Which of the lines below hold "pone"? Please return each one.

»»

Column: pone.0101707.s007.xlsx-H3T_vs_H3N-Unnamed_14
Caption: 15 were located in nearby aberrantly expressed coding genes (distance <300 kb) (Table S4, **S5**)  Enhancer LncRNAs nearby coding gene data. (XLSX)  Click here for additional data file
Genes (393): TESK1, SND1, USP20, RGS3, NCR1, YY2, RANBP1, PAX4, KIR3DL2, PCBP1, BPTF, SLC16A2, USP18, KIR3DL3, TFAP2C, TXNIP, KRTAP10-3, HMGA1, DUSP23, CNTFR, HMGN4, ACADSB, PKN3, KRTAP10-9, CWF19L1, KRTAP12-3, WDR5, ASB6, ZNF326, TMEM14C, RTL1, SIT1, PDSS2, SCP2, SPRYD7, PUM3, CEP104, PDE4DIP, ZER1, LYST, TRIM13, MVB12B, CDC42, CD72, OR2H2, GYG2, PNPT1, F5, TMEM198, IFI6, WDTC1, TTC38, HRCT1, CACYBP, GPR137B, CPN1, WRNIP1, ZBED1, VEGFA, SLC22A23, MAGOH, LRRC37A3, SGPL1, QKI, RGN, NDEL1, RABL2A, ZAP70, H2AC19, KRTAP10-12, ATP1A2, H4C15, UBAP2, SLC45A1, PWWP2B, SLC24A3, SYK, HDHD3, RNF144A, DMRTA1, PROC, NECAP2, SEC23B, PITRM1, PHYHD1, CDH23, SLAMF8, CA9, LMX1B, BLOC1S2, TBP, BTN3A3, NEDD9, MARCKS, CLRN3, MTIF3, MIGA2, EPHX1, HJV, VARS2, CHAF1B, AGRN, PFKP, CHIC1, KIR2DL4, CBR1, EML4, LILRB1, FLNA, SPEG, MRPL43, TLN1, GHITM, SRP9, COL6A2, TKTL1, TRMT2A, PCYOX1, DIDO1, MRGBP, COL9A3, NLRP2, SLF2, ASPHD2, NAA20, INPP5A, PCBP3, KLHL12, AMZ2, PCGF2, RTL8B, FAM76A, ING1, TMEM183A, SSX4B, CBR3, AURKA, FAM3B, RPS6KC1, COP1, ALG6, ABCD3, PIGM, IL11RA, VAMP2, CREB3, PABIR3, SERP2, MIMS2, KRABD4, GPR17, ANKRD36B, CTSL, ATP1A4, CNTROB, TCF20, SZRD1, NFKBIE, KRTAP10-5, WFDC2, F3, STK32C, SACS, MTRES1, BCL2L11, CDKAL1, WDR13, ARV1, STK4, LSS, MECP2, RBM34, FAM89A, SLC5A3, TPM2, TNNT3, DAPK1, HLA-F, LDLRAD2, SLC2A12, MRPS9, HIVEP1, PABPC1L, SPTLC1, BIN1, GTF2H4, PSORS1C1, GDA, TMEM268, MMP24, PCBD1, DDR1, GMCL1, MRPS6, SLPI, STXBP5, PSMG4, RGS1, DOLPP1, FNDC1, APOC3, RNF115, RTF2, TMEM63B, CIMIP2B, PLAC1, CMPK1, GTF3A, ROCK2, SFXN3, LTBP1, CST7, BTN3A1, FOXD4L3, ZBTB37, SPAG4, SCD, HDAC6, LRRC8A, SLC71A2, TAF1, KPNA2, GREB1, APOA4, INS, TSLIG2, PLEKHN1, ODF4, TAL1, BTN3A2, RPL23, GLE1, CISD3, PTPRE, BMS1, LRRC27, MBOAT1, PHETA2, IER5L, PPIAL4E, PRKX, MGME1, VLDLR, SLCO4A1, EMD, APOA1, OGFRL1, PARK7, KRTAP5-4, ID4, RBM38, SOX9, GDI1, SLC66A3, KDM4C, RTL8C, CASS4, LIX1L, HK2, TNFRSF14, PORCN, BACE2, CDHR1, PET117, ALOX15B, PEX19, SIGMAR1, ERGIC3, CCDC74A, YWHAH, FIG4, ARHGEF7, ACTR1B, PI3, H4C9, RPF2, MORC3, FOXE3, PDPN, POLE4, CELA3A, ENDOG, TCF21, KLHL20, WIPF3, EIF5AL1, SLC4A3, SULT1C3, BOLA1, TMCC2, PLXNA3, H4C6, CPT2, PKDCC, SHLD2, SFTPA1, HNMT, CAMSAP2, SERHL2, RUMY2, POLR3GL, TMEM254, PCGF5, ATP5MGL, INHA, C9orf85, COL6A1, EPSTI1, GRAMD4, POLE3, RUSC2, SFT2D2, FAM135A, MDGA1, GLIS3, C1orf159, CNKSR2, IER5, YTHDF2, NBPF1, NQO2, GPRIN2, RGR, SKI, LRRC3, NTPCR, HPRT1, SET, WAS, RNF182, KRTAP5-6, SULT1C4, RGPD4, SLC45A3, RBPJL, SLC17A9, DEPDC5, CFAP410, NR4A3, CROCC, TIPRL, SYT15, LSP1, SEC22B, ATP6V1G1, BMP2, ADAMTS14, DDX18, MDFIC, ATXN10, FAM50A, CELF2, MTARC2, MBTPS2, HSP90AB1, MTARC1, CAMKMT, ERLEC1, LILRA2, UBXN10, C1orf115, H2AC20, CHST7, SOX4, SPMIP6, BSPRY, SLC29A1, RNF8, EYA4, GPR3, EBP, ANXA4, SIRPA, FCAR, BUB3, IL6, EIF6, TXNRD2, OGT, RABGAP1L, SNRPB, PRDM2, TRAPPC1, AHR, SULT1C2, TMEM8B, ENHO, IGSF9, AKR1C1, RANGRF, CSGALNACT2, H3C15, SDHAF4

Column: pone.0101707.s009.xls-H1T_vs_H1N-Unnamed_14
Caption: them were located in nearby aberrantly expressed coding genes (distance <300 kb) (Table S6, **S7**)  LincRNAs nearby coding gene data. (XLS)  Click here for additional data file
Genes (358): SEC22A, GM2A, SYT15, NOP58, VEZF1, COL11A2, PGS1, DDX50, LST1, KCNJ4, PDE4DIP, COA6, PRKCH, DIO1, SOD3, FZD7, NFKBIL1, RNF182, SLC39A13, SNRPN, PPP1R10, CHST7, WNT7A, ZNF69, FLVCR1, RGS5, CTNNA1, ADARB1, CPLX2, BMPR2, USP21, ZNF700, RPS3A, INSIG2, CDCA4, IBA57, PPOX, RECQL5, HOXC4, HLA-DQA1, DUSP9, NECAB2, TAMALIN, RABGEF1, SUMO1, POLR1H, POU6F2, USP39, UNC93A, ZNF433, SMU1, STAP1, DDX21, ZNF138, CRADD, TSPAN11, TMEM63C, DAB2, NFE2L3, SULT1C2, MSX1, PGRMC1, GPR173, DLK1, ASXL1, BCKDHB, MSRA, ZEB1, ZMYM5, CLDN9, NGDN, SEC14L1, GOSR2, LAPTM4B, SQLE, CDC7, ICOS, CHCHD5, KRT86, MADD, ZC2HC1A, S100P, ATP1A2, HNRNPA1, GP9, WDTC1, NKAPL, PRR14, KDM3A, PRRC2C, AKR1C3, CUEDC1, ITGA6, SSX7, AKAP1, IL1B, PKDCC, RAP2A, ZNF544, HEATR5B, ZNF8, ZSCAN22, HOXA13, BANK1, ADGRG1, PPP1R11, USPL1, LRPPRC, TMEM183A, RIC3, CHD1L, GNGT1, CD82, SERPING1, TFPI2, PNLIPRP1, MCCD1, SPRY1, PEX19, IER5L, ID4, SLC25A5, SLC22A17, LIX1L, NAP1L1, ZSCAN30, BICD1, ZNF273, HS2ST1, ASAH1, SPIN3, RNF115, TOX3, CEP43, ZNF669, SNAP47, KDM3B, FAAH, SIRPA, BLOC1S4, FBLN2, ARFIP1, SH3D19, IL32, ACVRL1, ZBED11, ESRP1, TBC1D15, WFS1, ZNF446, ZNF672, INSIG1, LARP1B, FGF18, CPNE8, TATDN1, CLDN23, KIF20A, ZSCAN16, U2AF1, ABCB4, PLXNB3, P3H1, C3AR1, ABHD17C, PTPN23, ZNF205, ERLEC1, IGSF9, RPS5, FADS2, CCAR1, ZIC5, SLC27A5, RRP1B, WRNIP1, MOBP, ZNF823, MLYCD, NENF, KATNB1, FCER1G, KDELR3, LRRC70, TPTE, VASN, RBM19, PLAC1, PPP1R1B, JAK2, HOXC11, SLC39A7, FBXW11, ETS1, HCFC1R1, MKS1, SHH, C18orf21, FAAH2, TRNP1, ZNF75A, KLHDC10, SLC49A4, ZNF254, MFAP5, SPP1, B3GNT7, SPINK4, ASB6, ABHD18, LARP1, ITGAL, CYB5D2, METTL13, FAM149B1, CBS, CCNJ, PPM1B, MRPS16, SLC19A1, SOWAHD, CENPC, GTPBP4, UBQLN2, NSMCE2, SNRPB, KNCN, ZNF48, FAF2, NUSAP1, ITGB8, CD38, PRDM2, USP6NL, PXDC1, TOMM40L, FLYWCH1, ABRAXAS1, EPHX1, GHR, EBF2, GTPBP8, FOXJ2, ADORA1, ADSS1, RCAN3, GPHRB, MTHFD1L, MBNL2, GLYATL1, DNAJA1, CDCA7, SUSD4, SLAMF8, APOBEC3F, STXBP4, BMS1, KCTD7, IL16, NUF2, SEPTIN9, LTA, CCDC34, CLYBL, PRSS23, LLGL2, TTL, OBSCN, PI4K2B, BROX, RXRA, CACUL1, PPP2R2A, DMBX1, SYNCRIP, HLA-DPA1, PSMC3, MBOAT1, ZNF117, FAM47E, MPZL1, TYRO3, NDUFS2, PLA2G12B, CKAP2L, HCK, C14orf180, APLP2, JPH4, AKR1C4, SULT1C4, MAP3K20, SPRY4, RAD54L, MPHOSPH8, MKLN1, POFUT1, ZKSCAN3, SYNGR2, A2M, PLEK, RNF187, AHNAK2, MRPS6, SLC30A1, SMC3, RABL2A, TK1, CENPW, NCMAP, TAGLN2, ZNF695, TNF, CD83, ITGB4, HM13, UFC1, COP1, SYNPO2, ZNF124, YAE1, MATN2, INHBB, NECTIN4, C2orf68, NIPAL2, ARMC9, HSPA4L, BIRC5, AKAP12, DEFB121, FMO4, TPST1, PEA15, PPIH, C2orf72, SLC27A2, RPL34, TIRAP, RCOR3, PAQR4, HLA-DPB1, RPSA, PLAGL2, PTP4A3, MTO1, ZNF174, NPM1, MYO1B, TRIM28, KLF13, SAXO4, ATP2B3, BCL2L11, GLIS2, ZNF143, GTF2H5, DUSP5

Column: pone.0101707.s009.xls-H2T_vs_H2N-Unnamed_14
Caption: them were located in nearby aberrantly expressed coding genes (distance <300 kb) (Table S6, **S7**)  LincRNAs nearby coding gene data. (XLS)  Click here for additional data file
Genes (226): TRAPPC6B, NAA16, NET1, MNS1, ZNF385A, FAN1, RIC3, ANXA3, GALNT1, TOMM22, BANK1, CLCNKA, EPHA2, SIRPG, TMEM181, SYNPO2, SPSB1, GNGT1, DNAJB12, ZNF117, MED17, FCER1G, RB1, RNGTT, PRKCH, GLIS2, SSBP1, ARHGAP11B, EXOC1, RAD54L, AGMAT, PTPRC, NPAP1, PLXDC2, TAMALIN, PCBP1, MIA2, NDUFA1, TSEN54, FGD4, SPP1, SH3TC1, CCDC34, OR13H1, CHCHD6, LRRC42, ADGRG1, SGIP1, ZNF107, TK1, SMUG1, ATP6V1C1, PSMD9, TRNP1, TRIM7, ETS1, RPS6KA5, MAP3K20, PDXK, KHDC4, INVS, HHLA2, WDTC1, RNF182, ZBTB33, TMEM222, FUT3, GZMK, GLIPR1, SOCS3, PML, BTG2, BAIAP2, PFKP, ZNF138, SPMIP8, HSPA4L, PNN, KLHDC10, KLF13, PRSS23, SUMO1, DGLUCY, FEM1C, H2AC11, SLC25A5, MYEOV, LTA, UGT1A8, BTNL8, EXTL2, MRPS30, TRIM15, WRNIP1, STARD3, NCOA2, PPOX, SOD3, UBE2A, PIGG, ID4, RTL1, GPRIN2, INHBB, AKR1C3, SIRPA, METTL6, STRIP1, UQCRHL, PHF20, COP1, NCR3, LOXL1, MNAT1, MTX2, NEK7, MAP3K7, INSIG1, LURAP1L, DIO1, MATN2, XPNPEP2, MADD, RHOC, NRG1, PLXND1, PCK1, KCNQ5, VASH2, ADD3, TCAP, KRT7, H4C9, NDUFS3, DMAC2L, SYNGR1, MCTS1, TCF12, AAR2, CD83, TYRP1, BDKRB2, SNAPC1, FBLN2, UGT1A1, HOXC6, ECRG4, NDUFB2, MRPL52, CLCNKB, DUSP5, LLGL2, KDELR3, ACVRL1, GTPBP8, PAM, PRR22, SNRPB, MOCOS, RCOR3, UGT1A6, PHTF2, CEP43, S1PR1, APOBEC3B, ADCK2, APOBEC3C, LAMP2, PTPN20, GSTM4, DNAJA1, UQCRH, LMNA, MBNL1, MCTP2, FBLIM1, GSTM5, FAM43A, PLEKHM2, SKAP1, NDUFS6, TFPI2, BET1, STK26, KCNJ4, ABCF1, MAT2A, MYO1B, LAPTM4B, GTF2H5, USP45, SPINK4, BKGD, HSD11B1L, GNG11, AKR1C1, CLTRN, BIRC5, TNF, CLRN3, SPP2, EPSTI1, EPS8L3, FRZB, DDIT4, HOXA13, STRIP2, NR4A3, LST1, BMPR2, UNC93A, PIWIL4, KNCN, RAB25, TGFBR1, UGT1A9, FPR3, TAF1D, ZC2HC1A, PABIR3, ADCYAP1, SNAI2, PTPN12, UPF3B, MAP3K6, ZNF397
Genes (34): ADAM10 ADCY1 AKR1A1 ALYREF ARL4C ATP6AP2 BCAP31 CDK6 CDK7 CDKN2C CFL1 CHL1 CYP46A1 CYSLTR1 FST GLRX3 LHFPL6 LILRB2 MALT1 MYL12A MYL12B NES PDLIM5 RBM14 RCL1 RIDA SLC12A7 SLCO1B1 TAX1BP3 TNIP1 TOMM40 UNC13B WASF3 ZNF197
Column: ao5c02585_si_001.pdf-8-P2RX5-

Genes (41): ACOT7 ADAMTS13 AKR1C4 AMY1A ANTXR2 BATF2 CACFD1 CHRM3 CHRNA5 CHRNB2 CLU COL9A1 COL9A2 COL9A3 COMP COX4I1 COX8A CPOX CPT1A CR1 DESI1 GLI3 GLP1R GLS GPR151 INO80C KCNH8 MAP3K8 MORC1 MRGPRX3 MRGPRX4 NUDT6 PRRT2 PSIP1 RAB40B RLN3 SERPINA3 SLC16A10 TPPP2 TSACC USH1G
Column: ao5c02585_si_001.pdf-8-B3GAT1

Genes (43): ADK ADRA1A APC BLK BRCA1 CAMK2G CD40LG CD8A CYP27B1 DICER1 DNMT3B EGFR ETS1 FAS FCGR2A FCGR2B FGF23 G6PD HDAC4 HSD11B1 HSPA1A ITPR3 KNG1 MAG MAPK3 MPO NFE2L2 NLRP3 PARP1 PBX1 PDCD1 PIK3CD PRKACB SCN1A SCN5A SDHB SERPINA1 SGK1 SLC3A1 STAT1 TLR7 TNK2 ZEB2
Column: ao5c02585_si_001.pdf-8-BMP4

Genes (43): A2M CASP2 CD247 CFB CFI CPS1 CSF3R DKC1 EPAS1 ERG F12 FANCA FLT1 GCK GSK3A IFNAR2 IL5RA JAK1 KCND3 KCNJ1 LHCGR LYN MDH2 MECOM MMP12 MUC1 NF2 NR4A1 ODC1 PDGFRA PDPK1 PPP2CA PRLR RBPJ REL RPS6KB1 SCN10A SERPINI1 SLC12A1 SLC4A4 STK11 TNNI3 ZAP70
Column: ao5c02585_si_001.pdf-8-PDHA1

Genes (23): AGTR1 ASXL1 CRTC1 CSF2 CTNNB1 CYP2B6 FAAH FASLG FMR1 HMGB1 IGFALS IGFBP1 IGFBP2 IGFBP7 IL1RN KL LAMC2 MAPK1 MCIDAS SF3B1 SIGMAR1 SORT1 TSPO
Column: ao5c02585_si_001.pdf-9-PVALB

Genes (24): A1CF ACACA ACACB ANXA4 AOAH C1QL1 CIT GYPC H1-0 HBM HCLS1 HINT1 HSP90AB1 HSPA2 HSPA4 HSPA8 NXPH1 PERCC1 PRMT1 PSAT1 SERPIND1 SLC29A2 TAAR6 ZNF354C
Column: ao5c02585_si_001.pdf-9-GYPB

Genes (24): ACHE ADAMTS2 ARSD CCL2 COPE CUX1 DST EBPL EGFR GABPA GDE1 IL2 IL2RA PAFAH1B1 PGC SIRT2 TET2 TLR4 TP53 TRPV1 UTS2 WASF1 WASF2 YWHAE
Column: ao5c02585_si_001.pdf-9-PNPLA6

Genes (21): ACTBL2 APOA1 APOA2 APOB ASPNAT BPIFA2 CRTAP CS CSE1L CSF1 CSF1R CSF3 CSPG4 HTR5A IGFBPL1 IRF8 NRG4 PARP1 TNC TRIM69 TSPAN33
Column: ao5c02585_si_001.pdf-9-ATF2

Genes (43): ADRB1 APOA1 ARSB ATP1A2 CAPN3 CCR5 CDKN1B CDON CSNK2B CTSA DDC DVL1 EPHA4 FH FOLH1 GATA1 GLI3 GLUL HCN1 HSD17B4 IGF1R IRF5 JAG1 KAT5 KCNH2 KIT LEPR MAPK14 MMP1 MMP2 PDE4D PGR PLA2G4A PLCB3 PRKCD PTK2B SMARCA4 SMC1A SOS1 TAF1 TGFBR2 TNFRSF1B UCHL1
Column: ao5c02585_si_001.pdf-9-MRE11

Genes (43): ABCA3 ABCG2 ALDOA BLM BTK C3 CAPN2 CDC25C CDH3 CDK1 CDK6 CHEK1 EEF2 FEN1 FGG FLT3 GABBR2 GLDC GRB2 IL2RG ITGA4 MPL NEDD4 NFATC1 PAX2 PKLR PLD1 PLIN1 PNP PRF1 PRKCQ SERPING1 SH2D1A SHMT2 SLC22A5 SLC25A12 SMAD9 TUBG1 WNK1 WNT10B YAP1 YWHAB ZEB1
Column: ao5c02585_si_001.pdf-9-PLAU

Genes (43): ABL1 ACE2 ACTB BAX BCHE CD79A CDKN1A CFTR CSNK1E CSTB CUL3 CYP17A1 ENG ERBB2 ERCC2 GABRA2 GAPDH GUSB HNF1A HSPA5 IFNAR1 JUN KCNQ1 KDM1A KDM3B LIFR LMNA NTRK1 PIK3C2A PIK3CG PLA2G2A PPT1 RAF1 RUNX2 SEMA3A SMO SPR SRC TAB2 TP63 VIM WT1 XDH
Column: ao5c02585_si_001.pdf-10-PLAT

Genes (43): ACTN2 ACVR2B AKR1B1 ALDH7A1 ALK AQP1 ATP1B1 BARD1 BRIP1 CA2 CDC25A CDH5 CDK8 CYP2C8 DCN ERCC3 GJB1 GNAQ HCK HEXB IRF7 ITCH ITGA7 KRT18 LRP5 LRP6 MME MMP14 MS4A1 NPM1 NR2F2 OGDH PC PKM PTPN6 PYGM SLC40A1 STAT5B TLR8 TPM1 TUBA4A TYMS UGT1A1
Column: ao5c02585_si_001.pdf-10-CTNNA1

Genes (43): ABCC1 ANXA2 APAF1 BCL2L1 CASP9 CBL CLU CRKL CXCR4 DHCR7 DUSP6 EIF4G1 ENO2 EZH2 FOXP3 GABRB1 HDAC9 HK1 HTR7 HUWE1 ITGAL ITGB1 KCNB1 LRP2 MFN2 MMP7 MSH2 MTHFD1 MYC MYH7 MYOD1 PIK3CB PLG PSMB8 PTH1R SCN9A TGFB3 TLR2 TRAF6 TRPV4 TUBB VCAN WNT5A
Column: ao5c02585_si_001.pdf-11-VEGFC

Genes (41): ACADM ARAF BIRC2 CCNE1 CDK4 CTSK CTSL DNM1 EPHA1 FKBP1A HADHA HNF4A IDE IDH1 ITPA KAT2B KCNJ3 KDR KLK3 LAMB1 MAPK13 MERTK MSN MYH11 PLK4 PPIB PRKAA2 RRAS2 SCNN1A SCNN1B SERPINH1 SLC2A2 SSTR2 STAT2 TLR5 TNFRSF17 TRAF3 UBA1 VKORC1 WNT3A YWHAG
Column: ao5c02585_si_001.pdf-11-WNT1

Genes (40): ABCA1 AIFM1 ALOX5 ANXA5 ATM ATP1A1 AXIN2 CACNA1B CACNA2D2 CAMK2A CAMK2B CCND1 CD40 COL5A1 FANCL FASN FTL FXN HDAC8 HMGB1 INSR KCNJ10 KCNJ2 KL MAPK8 MC4R MLH1 NRAS OTC PAX3 PHGDH PLCB1 PNLIP PPP3CA PRKCA ROR2 SIRT2 SLC12A3 SYNGAP1 TXN
Column: ao5c02585_si_001.pdf-12-SCN8A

««

▶ _Expected answer_
Column: pone.0101707.s007.xlsx-H3T_vs_H3N-Unnamed_14
Column: pone.0101707.s009.xls-H1T_vs_H1N-Unnamed_14
Column: pone.0101707.s009.xls-H2T_vs_H2N-Unnamed_14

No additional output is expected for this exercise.